On September 1, 2017, a complaint was filed by eight current and former faculty members at the University of Rochester with the United States Equal Employment Opportunity Commission. The complaint includes allegations of sexual misconduct/harassment by a tenure track faculty member, and condemnation of the response of the university administration. The university's initial public response to the complaint was a claim that the allegations were thoroughly investigated and could not be substantiated. A new, independent investigation found the individuals covered in the report had not violated policy; however, significant recommendations were made to push the university towards leadership in policy regarding relationships between faculty, staff, employees, and students. On the same day as the release of the report, university president Joel Seligman publicly announced his previously tendered resignation. In 2019, federal judge Lawrence Vilardo ruled in favor of the plaintiffs on 15 of 16 legal claims, allowing their lawsuit to proceed. After a mediation process, the lawsuit was settled in 2020 when the university agreed to pay the plaintiffs $9.4 million, and thanked them for their efforts. As of January 2026, accused in the above matters remains a member of the university's faculty.

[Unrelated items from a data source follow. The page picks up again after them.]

## Reaction sequence 1
Step 1: Pyruvate <=> (S)-2-Acetolactate. (S)-2-Acetolactate + CO2 <=> 2 Pyruvate (R00226, EC 2.2.1.6). Catalysed by acetolactate synthase I/II/III large subunit: JL53_11000, JL53_11120; acetolactate synthase I/III small subunit: JL53_11005.
Step 2: (S)-2-Acetolactate <=> 3-Hydroxy-3-methyl-2-oxobutanoic acid (R05071, EC 1.1.1.86). Catalysed by ketol-acid reductoisomerase: JL53_11010.
Step 3: 3-Hydroxy-3-methyl-2-oxobutanoic acid <=> (R)-2,3-Dihydroxy-3-methylbutanoate. (R)-2,3-Dihydroxy-3-methylbutanoate + NADP+ <=> 3-Hydroxy-3-methyl-2-oxobutanoic acid + NADPH + H+ (R04440, EC 1.1.1.86). Catalysed by ketol-acid reductoisomerase: JL53_11010.
* Alternative to steps 2-3: (S)-2-Acetolactate => (R)-2,3-Dihydroxy-3-methylbutanoate. (R)-2,3-Dihydroxy-3-methylbutanoate + NADP+ <=> (S)-2-Acetolactate + NADPH + H+ (R04439, EC 1.1.1.86). Catalysed by ketol-acid reductoisomerase: JL53_11010.
Step 4: (R)-2,3-Dihydroxy-3-methylbutanoate <=> 3-Methyl-2-oxobutanoic acid. (R)-2,3-Dihydroxy-3-methylbutanoate <=> 3-Methyl-2-oxobutanoic acid + H2O (R04441, EC 4.2.1.9). Catalysed by dihydroxy-acid dehydratase: JL53_10995.
Step 5: 3-Methyl-2-oxobutanoic acid <=> L-Valine. L-Valine + 2-Oxoglutarate <=> 3-Methyl-2-oxobutanoic acid + L-Glutamate (R01214, EC 2.6.1.42). Catalysed by branched-chain amino acid aminotransferase: JL53_05640.
Step 6: New starting compound: 2-Oxobutanoate <=> (S)-2-Aceto-2-hydroxybutanoate. Pyruvate + 2-Oxobutanoate <=> (S)-2-Aceto-2-hydroxybutanoate + CO2 (R08648, EC 2.2.1.6). Catalysed by acetolactate synthase I/II/III large subunit: JL53_11000, JL53_11120; acetolactate synthase I/III small subunit: JL53_11005.
Step 7: (S)-2-Aceto-2-hydroxybutanoate <=> (R)-3-Hydroxy-3-methyl-2-oxopentanoate (R05069, EC 1.1.1.86). Catalysed by ketol-acid reductoisomerase: JL53_11010.
Step 8: (R)-3-Hydroxy-3-methyl-2-oxopentanoate <=> (R)-2,3-Dihydroxy-3-methylpentanoate. (R)-2,3-Dihydroxy-3-methylpentanoate + NADP+ <=> (R)-3-Hydroxy-3-methyl-2-oxopentanoate + NADPH + H+ (R05068, EC 1.1.1.86). Catalysed by ketol-acid reductoisomerase: JL53_11010.
Step 9: (R)-2,3-Dihydroxy-3-methylpentanoate <=> (S)-3-Methyl-2-oxopentanoic acid. (R)-2,3-Dihydroxy-3-methylpentanoate <=> (S)-3-Methyl-2-oxopentanoic acid + H2O (R05070, EC 4.2.1.9). Catalysed by dihydroxy-acid dehydratase: JL53_10995.
Step 10: (S)-3-Methyl-2-oxopentanoic acid <=> L-Isoleucine. L-Isoleucine + 2-Oxoglutarate <=> (S)-3-Methyl-2-oxopentanoic acid + L-Glutamate (R02199, EC 2.6.1.42). Catalysed by branched-chain amino acid aminotransferase: JL53_05640.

Sarah C. Mangelsdorf succeeded Feldman as president of the university in 2019. Mangelsdorf is the first woman to serve as president of the university.
In 2021, the Sloan Performing Arts Center opened, providing space for theatrical programs, dance programs, concerts, and other activities and serves as a home for the Institute for the Performing Arts. In 2023, the university completed the $51.5m purchase of College Town, a 312,000-square-foot, mixed-use complex near the Medical Center and began work on a $42m expansion of the Laboratory for Laser Energetics.
After student protests against the Israel–Hamas war in November 2023, University of Rochester students joined other campuses across the United States in setting up encampments on campus. The university suspended and banned several students from campus for participating in the protests. The Department of Public Safety also arrested four students on felony criminal mischief charges in November 2024 for allegedly plastering "wanted" posters across campus that the university denounced as "antisemitic".
Strong Memorial Hospital, the main teaching hospital at the university, is currently undergoing its largest expansion, tripling the size of its Emergency department and adding a new, nine-story patient tower, which is the largest capital project in university history. In 2024, Tom Golisano announced that he had made a $50 million donation, the largest single gift in the university's history, to build the Golisano Intellectual and Developmental Disabilities Institute and expand care for people with intellectual and developmental disabilities in the Rochester region.